Problem to work on: The entries below hold a line with "UNGP1 TMEM130 SLC6A7" and a line with "ATP1A2 TTBK1 APC2". Return those lines and all that lie between them, exactly and only.

------------------------------------------------------------------------

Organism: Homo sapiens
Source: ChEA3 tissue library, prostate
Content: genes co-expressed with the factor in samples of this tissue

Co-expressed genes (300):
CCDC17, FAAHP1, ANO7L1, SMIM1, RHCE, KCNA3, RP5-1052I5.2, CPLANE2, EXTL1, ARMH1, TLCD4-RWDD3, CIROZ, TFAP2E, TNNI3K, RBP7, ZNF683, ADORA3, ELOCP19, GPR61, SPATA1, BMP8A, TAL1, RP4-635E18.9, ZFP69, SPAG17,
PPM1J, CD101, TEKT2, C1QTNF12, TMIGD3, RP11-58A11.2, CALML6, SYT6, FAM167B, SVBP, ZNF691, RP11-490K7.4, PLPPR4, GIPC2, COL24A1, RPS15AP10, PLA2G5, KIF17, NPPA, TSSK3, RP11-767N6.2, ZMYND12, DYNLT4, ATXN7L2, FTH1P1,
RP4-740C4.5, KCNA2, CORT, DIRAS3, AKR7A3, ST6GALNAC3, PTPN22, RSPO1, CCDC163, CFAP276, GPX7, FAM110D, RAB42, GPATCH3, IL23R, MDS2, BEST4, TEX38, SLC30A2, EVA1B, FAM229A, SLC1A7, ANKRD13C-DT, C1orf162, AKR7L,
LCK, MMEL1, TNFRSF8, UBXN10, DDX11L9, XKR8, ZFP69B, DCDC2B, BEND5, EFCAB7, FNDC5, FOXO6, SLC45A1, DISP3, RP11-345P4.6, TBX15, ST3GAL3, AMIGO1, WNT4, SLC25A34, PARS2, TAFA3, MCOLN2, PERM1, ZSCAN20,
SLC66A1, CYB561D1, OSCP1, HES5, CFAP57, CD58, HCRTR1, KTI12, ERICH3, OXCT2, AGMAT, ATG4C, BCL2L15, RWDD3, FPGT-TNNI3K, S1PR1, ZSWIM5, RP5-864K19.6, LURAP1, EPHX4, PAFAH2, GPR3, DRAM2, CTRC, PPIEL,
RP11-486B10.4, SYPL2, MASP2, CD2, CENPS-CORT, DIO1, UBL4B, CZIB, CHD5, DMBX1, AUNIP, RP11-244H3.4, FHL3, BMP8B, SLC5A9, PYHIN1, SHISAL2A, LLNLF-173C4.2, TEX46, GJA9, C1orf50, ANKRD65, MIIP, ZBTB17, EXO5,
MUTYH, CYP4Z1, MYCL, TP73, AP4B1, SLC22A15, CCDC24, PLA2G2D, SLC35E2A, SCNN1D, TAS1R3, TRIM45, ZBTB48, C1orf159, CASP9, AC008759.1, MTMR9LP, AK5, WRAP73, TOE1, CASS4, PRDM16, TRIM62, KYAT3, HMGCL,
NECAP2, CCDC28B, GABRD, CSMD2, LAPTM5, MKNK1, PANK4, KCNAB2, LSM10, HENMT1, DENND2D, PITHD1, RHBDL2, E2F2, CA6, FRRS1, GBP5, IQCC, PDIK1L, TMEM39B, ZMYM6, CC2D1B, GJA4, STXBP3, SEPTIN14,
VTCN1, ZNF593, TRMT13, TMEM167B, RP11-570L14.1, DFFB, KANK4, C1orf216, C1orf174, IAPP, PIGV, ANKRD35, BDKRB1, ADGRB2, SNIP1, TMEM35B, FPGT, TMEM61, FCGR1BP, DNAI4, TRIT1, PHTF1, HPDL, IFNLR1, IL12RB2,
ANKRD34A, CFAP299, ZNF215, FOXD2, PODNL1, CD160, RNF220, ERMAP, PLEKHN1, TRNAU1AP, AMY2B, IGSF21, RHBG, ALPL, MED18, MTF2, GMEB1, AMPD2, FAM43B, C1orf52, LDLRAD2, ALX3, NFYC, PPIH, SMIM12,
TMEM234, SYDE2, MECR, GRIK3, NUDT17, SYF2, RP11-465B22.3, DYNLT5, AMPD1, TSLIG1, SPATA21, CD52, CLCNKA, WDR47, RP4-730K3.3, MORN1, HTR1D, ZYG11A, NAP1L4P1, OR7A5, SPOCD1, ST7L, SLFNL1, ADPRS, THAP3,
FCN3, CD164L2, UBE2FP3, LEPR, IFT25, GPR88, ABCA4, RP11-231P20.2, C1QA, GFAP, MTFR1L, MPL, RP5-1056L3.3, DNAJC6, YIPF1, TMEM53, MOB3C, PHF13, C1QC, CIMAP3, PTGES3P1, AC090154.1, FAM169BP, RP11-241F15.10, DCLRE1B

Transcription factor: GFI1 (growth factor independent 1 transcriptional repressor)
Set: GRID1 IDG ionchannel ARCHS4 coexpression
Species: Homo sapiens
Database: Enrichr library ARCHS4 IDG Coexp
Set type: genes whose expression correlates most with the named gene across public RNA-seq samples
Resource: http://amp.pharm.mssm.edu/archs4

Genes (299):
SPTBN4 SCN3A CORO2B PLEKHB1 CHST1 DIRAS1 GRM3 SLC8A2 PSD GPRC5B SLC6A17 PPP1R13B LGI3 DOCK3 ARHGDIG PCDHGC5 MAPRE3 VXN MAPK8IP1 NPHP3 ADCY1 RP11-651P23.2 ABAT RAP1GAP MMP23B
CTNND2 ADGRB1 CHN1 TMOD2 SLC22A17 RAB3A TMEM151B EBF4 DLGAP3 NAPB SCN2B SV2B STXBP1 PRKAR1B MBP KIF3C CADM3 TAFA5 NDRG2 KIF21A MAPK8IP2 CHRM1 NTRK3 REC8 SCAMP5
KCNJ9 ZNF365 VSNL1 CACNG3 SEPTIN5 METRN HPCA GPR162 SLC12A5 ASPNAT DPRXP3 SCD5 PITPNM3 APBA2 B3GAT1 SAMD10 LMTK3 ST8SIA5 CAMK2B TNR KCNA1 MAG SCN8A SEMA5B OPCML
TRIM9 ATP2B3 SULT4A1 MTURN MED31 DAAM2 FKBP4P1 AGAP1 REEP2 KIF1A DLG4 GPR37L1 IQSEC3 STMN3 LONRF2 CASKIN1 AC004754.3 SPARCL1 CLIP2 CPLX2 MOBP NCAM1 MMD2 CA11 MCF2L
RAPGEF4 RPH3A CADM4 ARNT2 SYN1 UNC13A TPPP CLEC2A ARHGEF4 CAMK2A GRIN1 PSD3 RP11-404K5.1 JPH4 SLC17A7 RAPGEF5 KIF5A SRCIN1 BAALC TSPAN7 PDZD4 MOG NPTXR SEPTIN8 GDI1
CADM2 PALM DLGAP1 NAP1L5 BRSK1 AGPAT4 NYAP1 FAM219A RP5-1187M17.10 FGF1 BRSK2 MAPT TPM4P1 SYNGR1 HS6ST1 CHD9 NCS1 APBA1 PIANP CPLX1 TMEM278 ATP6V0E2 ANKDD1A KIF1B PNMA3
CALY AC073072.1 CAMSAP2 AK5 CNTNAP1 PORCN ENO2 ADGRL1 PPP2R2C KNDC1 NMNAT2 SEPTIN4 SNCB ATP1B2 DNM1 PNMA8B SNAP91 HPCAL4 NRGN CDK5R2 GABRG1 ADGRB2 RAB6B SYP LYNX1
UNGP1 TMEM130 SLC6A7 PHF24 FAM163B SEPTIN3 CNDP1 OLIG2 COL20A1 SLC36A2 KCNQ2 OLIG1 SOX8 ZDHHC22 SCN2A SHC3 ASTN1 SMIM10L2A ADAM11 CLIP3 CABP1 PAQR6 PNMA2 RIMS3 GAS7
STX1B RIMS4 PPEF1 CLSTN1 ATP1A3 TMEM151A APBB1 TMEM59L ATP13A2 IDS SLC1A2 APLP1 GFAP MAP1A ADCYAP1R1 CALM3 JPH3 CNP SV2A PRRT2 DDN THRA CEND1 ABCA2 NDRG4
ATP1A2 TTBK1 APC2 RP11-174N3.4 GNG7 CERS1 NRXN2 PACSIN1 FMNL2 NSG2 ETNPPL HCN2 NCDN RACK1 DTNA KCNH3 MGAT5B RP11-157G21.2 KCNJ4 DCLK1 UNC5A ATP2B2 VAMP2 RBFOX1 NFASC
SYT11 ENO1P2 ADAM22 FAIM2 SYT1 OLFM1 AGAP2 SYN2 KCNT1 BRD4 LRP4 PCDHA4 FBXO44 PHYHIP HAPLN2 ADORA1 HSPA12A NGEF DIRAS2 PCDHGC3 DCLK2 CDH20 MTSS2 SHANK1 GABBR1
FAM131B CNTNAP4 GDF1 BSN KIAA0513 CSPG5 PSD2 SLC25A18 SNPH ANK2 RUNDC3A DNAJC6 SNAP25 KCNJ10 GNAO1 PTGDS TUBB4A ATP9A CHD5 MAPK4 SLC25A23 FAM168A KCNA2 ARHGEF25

------------------------------------------------------------------------

Reply:
UNGP1 TMEM130 SLC6A7 PHF24 FAM163B SEPTIN3 CNDP1 OLIG2 COL20A1 SLC36A2 KCNQ2 OLIG1 SOX8 ZDHHC22 SCN2A SHC3 ASTN1 SMIM10L2A ADAM11 CLIP3 CABP1 PAQR6 PNMA2 RIMS3 GAS7
STX1B RIMS4 PPEF1 CLSTN1 ATP1A3 TMEM151A APBB1 TMEM59L ATP13A2 IDS SLC1A2 APLP1 GFAP MAP1A ADCYAP1R1 CALM3 JPH3 CNP SV2A PRRT2 DDN THRA CEND1 ABCA2 NDRG4
ATP1A2 TTBK1 APC2 RP11-174N3.4 GNG7 CERS1 NRXN2 PACSIN1 FMNL2 NSG2 ETNPPL HCN2 NCDN RACK1 DTNA KCNH3 MGAT5B RP11-157G21.2 KCNJ4 DCLK1 UNC5A ATP2B2 VAMP2 RBFOX1 NFASC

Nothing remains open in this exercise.